- _WORK REQUEST_
Print the records below word for word, beginning with the first line and ending once the line containing "Column: ijms-25-09393.nxml-Table_3-Target_Genes" is printed.

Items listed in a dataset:
##############################
Paper: PMC11395074
Source: Rummagene, which extracts columns of genes from supplementary tables. Genes are given as human symbols even where the study used another organism, and not in the table's order.

Column: ijms-25-09393.nxml-Table_1-Target_Genes
Genes (40): HSPB1, MGMT, GPX4, FOXP4, ERBB4, KLF6, CAPRIN1, GPR39, NEK6, ANXA11, PHLDA1, E2F7, HMGA2, FOXO1, FOXM1, RPS15A, JAK1, PGK1, E2F2, SP1, ULK1, TGFBR2, EZH2, AKT2, NHSL3, C1QTNF3, CASP8, ATG7, CSMD1, PDCD4, NUSAP1, TLR3, MET, MTDH, MELK, RGS20, XIAP, IGF2BP1, RTN4, RAB10

Column: ijms-25-09393.nxml-Table_2-Target_Genes
Genes (13): PTEN, THY1, NRP1, CBX4, HMGA2, MAP3K8, SOX9, ACVR1, DPAGT1, E2F7, IGF2, CPEB1, FOXO1

Column: ijms-25-09393.nxml-Table_3-Target_Genes
Genes (47): ACSL4, SATB2, IGF1R, ADAM12, SMAD2, SMAD3, AKAP12, ZFPM2, MMP9, PTK2, CFAP251, HMOX1, TXNIP, GPM6A, SOX4, FOXN2, AR, CD82, LEF1, KPNA2, HGF, GNMT, CTNND1, CD274, PDLIM5, SKA1, MMP7, ROCK1, UCK2, B4GALT3, GDF10, ARID2, PTEN, BRF2, LHX6, VEGFA, IL6, SMIM7, FOXC1, NCOR2, NRG1, AGR2, SMAD7, SERPINE1, NEK6, MTA1, RYBP

Column: ijms-25-09393.nxml-Table_4-Target_Gene
Genes (18): PBX3, AR, ZEB1, TIMP3, KDM1A, MICB, CSF1, B4GALT3, METTL14, CD274, KLF3, TXNIP, RFX1, PTEN, CX3CL1, TGFBR1, IL34, THY1

Column: ijms-25-09393.nxml-Table_5-Target_Genes
Genes (7): HOXA5, HOXD3, FOXA1, VEGFA, SGK3, E2F7, HGF

Column: ijms-25-09393.nxml-Table_6-Target_Genes
Genes (15): ABCB1, ULK1, MAP3K9, HDGF, MSI1, PTEN, BMI1, MEF2C, YAP1, PKM, TP53INP1, EIF5A2, DPAGT1, TLR4, PIN1

Column: ijms-25-09393.nxml-Table_7-Target_Genes
Genes (25): HSPB1, CAV1, BCL2L2, PAX2, CYP3A4, CD151, SIRT1, CCS, TOP2A, USP24, MET, TP53INP1, PINK1, PAK5, ACSL4, ATG3, NR1I2, IGF1R, FBXW7, MUC15, RAB1B, SPRED1, MBD2, FBXO31, ADAM17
##############################
- _REPLY TO THE TASK_
Paper: PMC11395074
Source: Rummagene, which extracts columns of genes from supplementary tables. Genes are given as human symbols even where the study used another organism, and not in the table's order.

Column: ijms-25-09393.nxml-Table_1-Target_Genes
Genes (40): HSPB1, MGMT, GPX4, FOXP4, ERBB4, KLF6, CAPRIN1, GPR39, NEK6, ANXA11, PHLDA1, E2F7, HMGA2, FOXO1, FOXM1, RPS15A, JAK1, PGK1, E2F2, SP1, ULK1, TGFBR2, EZH2, AKT2, NHSL3, C1QTNF3, CASP8, ATG7, CSMD1, PDCD4, NUSAP1, TLR3, MET, MTDH, MELK, RGS20, XIAP, IGF2BP1, RTN4, RAB10

Column: ijms-25-09393.nxml-Table_2-Target_Genes
Genes (13): PTEN, THY1, NRP1, CBX4, HMGA2, MAP3K8, SOX9, ACVR1, DPAGT1, E2F7, IGF2, CPEB1, FOXO1

Column: ijms-25-09393.nxml-Table_3-Target_Genes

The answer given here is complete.